Question

# A block of mass m = 1.50 kg slides down a 30.0∘ incline which is 3.60...

A block of mass m = 1.50 kg slides down a 30.0∘ incline which is 3.60 m high. At the bottom, it strikes a block of mass M = 6.20 kg which is at rest on a horizontal surface (Figure 1). (Assume a smooth transition at the bottom of the incline.) The collision is elastic, and friction can be ignored.

Part A

Determine the speed of the block with mass m = 1.50 kg after the collision.

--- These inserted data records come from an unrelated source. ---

## Reaction sequence 1
Step 1: Acetyl-[acyl-carrier protein] + Malonyl-[acyl-carrier protein] => Acetoacetyl-[acp]. Acetyl-[acyl-carrier protein] + Malonyl-[acyl-carrier protein] <=> Acetoacetyl-[acp] + CO2 + Acyl-carrier protein (R04355, EC 2.3.1.179, 2.3.1.41). Catalysed by 3-oxoacyl-[acyl-carrier-protein] synthase I: DA69_12960; 3-oxoacyl-[acyl-carrier-protein] synthase II: DA69_06790.
Step 2: Acetoacetyl-[acp] => (3R)-3-Hydroxybutanoyl-[acyl-carrier protein]. (3R)-3-Hydroxybutanoyl-[acyl-carrier protein] + NADP+ <=> Acetoacetyl-[acp] + NADPH + H+ (R04533, EC 1.1.1.100). Catalysed by 3-oxoacyl-[acyl-carrier protein] reductase: DA69_06800, fabG (DA69_08020), DA69_09210.
Step 3: (3R)-3-Hydroxybutanoyl-[acyl-carrier protein] => But-2-enoyl-[acyl-carrier protein]. (3R)-3-Hydroxybutanoyl-[acyl-carrier protein] <=> But-2-enoyl-[acyl-carrier protein] + H2O (R04428, EC 4.2.1.59). Catalysed by 3-hydroxyacyl-[acyl-carrier protein] dehydratase / trans-2-decenoyl-[acyl-carrier protein] isomerase: DA69_12965; 3-hydroxyacyl-[acyl-carrier-protein] dehydratase: DA69_03955.
Step 4: But-2-enoyl-[acyl-carrier protein] => Butyryl-[acp]. Butyryl-[acp] + NAD+ <=> But-2-enoyl-[acyl-carrier protein] + NADH + H+ (R04429, EC 1.3.1.9). Catalysed by enoyl-[acyl-carrier protein] reductase I: DA69_12795. Alternatively: Butyryl-[acp] + NADP+ <=> But-2-enoyl-[acyl-carrier protein] + NADPH + H+ (R04430, EC 1.3.1.10). Catalysed by enoyl-[acyl-carrier protein] reductase I: DA69_12795.
Step 5: Butyryl-[acp] + Malonyl-[acyl-carrier protein] => 3-Oxohexanoyl-[acp]. Butyryl-[acp] + Malonyl-[acyl-carrier protein] <=> 3-Oxohexanoyl-[acp] + CO2 + Acyl-carrier protein (R04952, EC 2.3.1.179, 2.3.1.41). Catalysed by 3-oxoacyl-[acyl-carrier-protein] synthase I: DA69_12960; 3-oxoacyl-[acyl-carrier-protein] synthase II: DA69_06790.
Step 6: 3-Oxohexanoyl-[acp] => (3R)-3-Hydroxyhexanoyl-[acyl-carrier protein]. (3R)-3-Hydroxyhexanoyl-[acyl-carrier protein] + NADP+ <=> 3-Oxohexanoyl-[acp] + NADPH + H+ (R04953, EC 1.1.1.100). Catalysed by 3-oxoacyl-[acyl-carrier protein] reductase: DA69_06800, fabG, DA69_09210.
Step 7: (3R)-3-Hydroxyhexanoyl-[acyl-carrier protein] => trans-Hex-2-enoyl-[acp]. (3R)-3-Hydroxyhexanoyl-[acyl-carrier protein] <=> trans-Hex-2-enoyl-[acp] + H2O (R04954, EC 4.2.1.59). Catalysed by 3-hydroxyacyl-[acyl-carrier protein] dehydratase / trans-2-decenoyl-[acyl-carrier protein] isomerase: DA69_12965; 3-hydroxyacyl-[acyl-carrier-protein] dehydratase: DA69_03955.
Step 8: trans-Hex-2-enoyl-[acp] => Hexanoyl-[acp]. Hexanoyl-[acp] + NAD+ <=> trans-Hex-2-enoyl-[acp] + NADH + H+ (R04955, EC 1.3.1.9). Catalysed by enoyl-[acyl-carrier protein] reductase I: DA69_12795. Alternatively: Hexanoyl-[acp] + NADP+ <=> trans-Hex-2-enoyl-[acp] + NADPH + H+ (R04956, EC 1.3.1.10). Catalysed by enoyl-[acyl-carrier protein] reductase I: DA69_12795.
Step 9: Hexanoyl-[acp] + Malonyl-[acyl-carrier protein] => 3-Oxooctanoyl-[acp]. Hexanoyl-[acp] + Malonyl-[acyl-carrier protein] <=> 3-Oxooctanoyl-[acp] + CO2 + Acyl-carrier protein (R04957, EC 2.3.1.179, 2.3.1.41). Catalysed by 3-oxoacyl-[acyl-carrier-protein] synthase I: DA69_12960; 3-oxoacyl-[acyl-carrier-protein] synthase II: DA69_06790.
Step 10: 3-Oxooctanoyl-[acp] => (3R)-3-Hydroxyoctanoyl-[acyl-carrier protein]. (3R)-3-Hydroxyoctanoyl-[acyl-carrier protein] + NADP+ <=> 3-Oxooctanoyl-[acp] + NADPH + H+ (R04536, EC 1.1.1.100). Catalysed by 3-oxoacyl-[acyl-carrier protein] reductase: DA69_06800, fabG, DA69_09210.
Step 11: (3R)-3-Hydroxyoctanoyl-[acyl-carrier protein] => trans-Oct-2-enoyl-[acp]. (3R)-3-Hydroxyoctanoyl-[acyl-carrier protein] <=> trans-Oct-2-enoyl-[acp] + H2O (R04537, EC 4.2.1.59). Catalysed by 3-hydroxyacyl-[acyl-carrier protein] dehydratase / trans-2-decenoyl-[acyl-carrier protein] isomerase: DA69_12965; 3-hydroxyacyl-[acyl-carrier-protein] dehydratase: DA69_03955.
Step 12: trans-Oct-2-enoyl-[acp] => Octanoyl-[acp]. Octanoyl-[acp] + NAD+ <=> trans-Oct-2-enoyl-[acp] + NADH + H+ (R04958, EC 1.3.1.9). Catalysed by enoyl-[acyl-carrier protein] reductase I: DA69_12795. Alternatively: Octanoyl-[acp] + NADP+ <=> trans-Oct-2-enoyl-[acp] + NADPH + H+ (R04959, EC 1.3.1.10). Catalysed by enoyl-[acyl-carrier protein] reductase I: DA69_12795.
Step 13: Octanoyl-[acp] + Malonyl-[acyl-carrier protein] => 3-Oxodecanoyl-[acp]. Octanoyl-[acp] + Malonyl-[acyl-carrier protein] <=> 3-Oxodecanoyl-[acp] + CO2 + Acyl-carrier protein (R04960, EC 2.3.1.179, 2.3.1.41). Catalysed by 3-oxoacyl-[acyl-carrier-protein] synthase I: DA69_12960; 3-oxoacyl-[acyl-carrier-protein] synthase II: DA69_06790.
Step 14: 3-Oxodecanoyl-[acp] => (3R)-3-Hydroxydecanoyl-[acyl-carrier protein]. (3R)-3-Hydroxydecanoyl-[acyl-carrier protein] + NADP+ <=> 3-Oxodecanoyl-[acp] + NADPH (R04534, EC 1.1.1.100). Catalysed by 3-oxoacyl-[acyl-carrier protein] reductase: DA69_06800, fabG, DA69_09210.
Step 15: (3R)-3-Hydroxydecanoyl-[acyl-carrier protein] => trans-Dec-2-enoyl-[acp]. (3R)-3-Hydroxydecanoyl-[acyl-carrier protein] <=> trans-Dec-2-enoyl-[acp] + H2O (R04535, EC 4.2.1.59). Catalysed by 3-hydroxyacyl-[acyl-carrier protein] dehydratase / trans-2-decenoyl-[acyl-carrier protein] isomerase: DA69_12965; 3-hydroxyacyl-[acyl-carrier-protein] dehydratase: DA69_03955.
Step 16: trans-Dec-2-enoyl-[acp] => Decanoyl-[acp]. Decanoyl-[acp] + NAD+ <=> trans-Dec-2-enoyl-[acp] + NADH + H+ (R04961, EC 1.3.1.9). Catalysed by enoyl-[acyl-carrier protein] reductase I: DA69_12795. Alternatively: Decanoyl-[acp] + NADP+ <=> trans-Dec-2-enoyl-[acp] + NADPH + H+ (R04962, EC 1.3.1.10). Catalysed by enoyl-[acyl-carrier protein] reductase I: DA69_12795.
Step 17: Decanoyl-[acp] + Malonyl-[acyl-carrier protein] => 3-Oxododecanoyl-[acp]. Decanoyl-[acp] + Malonyl-[acyl-carrier protein] <=> 3-Oxododecanoyl-[acp] + CO2 + Acyl-carrier protein (R04963, EC 2.3.1.179, 2.3.1.41). Catalysed by 3-oxoacyl-[acyl-carrier-protein] synthase I: DA69_12960; 3-oxoacyl-[acyl-carrier-protein] synthase II: DA69_06790.
Step 18: 3-Oxododecanoyl-[acp] => (3R)-3-Hydroxydodecanoyl-[acyl-carrier protein]. (3R)-3-Hydroxydodecanoyl-[acyl-carrier protein] + NADP+ <=> 3-Oxododecanoyl-[acp] + NADPH + H+ (R04964, EC 1.1.1.100). Catalysed by 3-oxoacyl-[acyl-carrier protein] reductase: DA69_06800, fabG, DA69_09210.
Step 19: (3R)-3-Hydroxydodecanoyl-[acyl-carrier protein] => trans-Dodec-2-enoyl-[acp]. (3R)-3-Hydroxydodecanoyl-[acyl-carrier protein] <=> trans-Dodec-2-enoyl-[acp] + H2O (R04965, EC 4.2.1.59). Catalysed by 3-hydroxyacyl-[acyl-carrier protein] dehydratase / trans-2-decenoyl-[acyl-carrier protein] isomerase: DA69_12965; 3-hydroxyacyl-[acyl-carrier-protein] dehydratase: DA69_03955.
Step 20: trans-Dodec-2-enoyl-[acp] => Dodecanoyl-[acyl-carrier protein]. Dodecanoyl-[acyl-carrier protein] + NAD+ <=> trans-Dodec-2-enoyl-[acp] + NADH + H+ (R04724, EC 1.3.1.9). Catalysed by enoyl-[acyl-carrier protein] reductase I: DA69_12795. Alternatively: Dodecanoyl-[acyl-carrier protein] + NADP+ <=> trans-Dodec-2-enoyl-[acp] + NADPH + H+ (R04725, EC 1.3.1.10). Catalysed by enoyl-[acyl-carrier protein] reductase I: DA69_12795.
Step 21: Dodecanoyl-[acyl-carrier protein] + Malonyl-[acyl-carrier protein] => 3-Oxotetradecanoyl-[acp]. Dodecanoyl-[acyl-carrier protein] + Malonyl-[acyl-carrier protein] <=> 3-Oxotetradecanoyl-[acp] + CO2 + Acyl-carrier protein (R04726, EC 2.3.1.179, 2.3.1.41). Catalysed by 3-oxoacyl-[acyl-carrier-protein] synthase I: DA69_12960; 3-oxoacyl-[acyl-carrier-protein] synthase II: DA69_06790.
Step 22: 3-Oxotetradecanoyl-[acp] => (3R)-3-Hydroxytetradecanoyl-[acyl-carrier protein]. (3R)-3-Hydroxytetradecanoyl-[acyl-carrier protein] + NADP+ <=> 3-Oxotetradecanoyl-[acp] + NADPH + H+ (R04566, EC 1.1.1.100). Catalysed by 3-oxoacyl-[acyl-carrier protein] reductase: DA69_06800, fabG, DA69_09210.
Step 23: (3R)-3-Hydroxytetradecanoyl-[acyl-carrier protein] => trans-Tetradec-2-enoyl-[acp]. (3R)-3-Hydroxytetradecanoyl-[acyl-carrier protein] <=> trans-Tetradec-2-enoyl-[acp] + H2O (R04568, EC 4.2.1.59). Catalysed by 3-hydroxyacyl-[acyl-carrier protein] dehydratase / trans-2-decenoyl-[acyl-carrier protein] isomerase: DA69_12965; 3-hydroxyacyl-[acyl-carrier-protein] dehydratase: DA69_03955.
Step 24: trans-Tetradec-2-enoyl-[acp] => Tetradecanoyl-[acp]. Tetradecanoyl-[acp] + NAD+ <=> trans-Tetradec-2-enoyl-[acp] + NADH + H+ (R04966, EC 1.3.1.9). Catalysed by enoyl-[acyl-carrier protein] reductase I: DA69_12795. Alternatively: Tetradecanoyl-[acp] + NADP+ <=> trans-Tetradec-2-enoyl-[acp] + NADPH + H+ (R04967, EC 1.3.1.10). Catalysed by enoyl-[acyl-carrier protein] reductase I: DA69_12795.
Step 25: Tetradecanoyl-[acp] + Malonyl-[acyl-carrier protein] => 3-Oxohexadecanoyl-[acp]. Tetradecanoyl-[acp] + Malonyl-[acyl-carrier protein] <=> 3-Oxohexadecanoyl-[acp] + CO2 + Acyl-carrier protein (R04968, EC 2.3.1.179, 2.3.1.41). Catalysed by 3-oxoacyl-[acyl-carrier-protein] synthase I: DA69_12960; 3-oxoacyl-[acyl-carrier-protein] synthase II: DA69_06790.
Step 26: 3-Oxohexadecanoyl-[acp] => (3R)-3-Hydroxypalmitoyl-[acyl-carrier protein]. (3R)-3-Hydroxypalmitoyl-[acyl-carrier protein] + NADP+ <=> 3-Oxohexadecanoyl-[acp] + NADPH + H+ (R04543, EC 1.1.1.100). Catalysed by 3-oxoacyl-[acyl-carrier protein] reductase: DA69_06800, fabG, DA69_09210.
Step 27: (3R)-3-Hydroxypalmitoyl-[acyl-carrier protein] => trans-Hexadec-2-enoyl-[acp]. (3R)-3-Hydroxypalmitoyl-[acyl-carrier protein] <=> trans-Hexadec-2-enoyl-[acp] + H2O (R04544, EC 4.2.1.59). Catalysed by 3-hydroxyacyl-[acyl-carrier protein] dehydratase / trans-2-decenoyl-[acyl-carrier protein] isomerase: DA69_12965; 3-hydroxyacyl-[acyl-carrier-protein] dehydratase: DA69_03955.
Step 28: trans-Hexadec-2-enoyl-[acp] => Hexadecanoyl-[acp]. Hexadecanoyl-[acp] + NAD+ <=> trans-Hexadec-2-enoyl-[acp] + NADH + H+ (R04969, EC 1.3.1.9). Catalysed by enoyl-[acyl-carrier protein] reductase I: DA69_12795. Alternatively: Hexadecanoyl-[acp] + NADP+ <=> trans-Hexadec-2-enoyl-[acp] + NADPH + H+ (R04970, EC 1.3.1.10). Catalysed by enoyl-[acyl-carrier protein] reductase I: DA69_12795.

Express your answer to three significant figures and include the appropriate units.

vm =

Part B

Determine the speed of the block with mass M = 6.20 kg after the collision.

Express your answer to three significant figures and include the appropriate units.

vM =

Part C

Determine how far back up the incline the smaller mass will go.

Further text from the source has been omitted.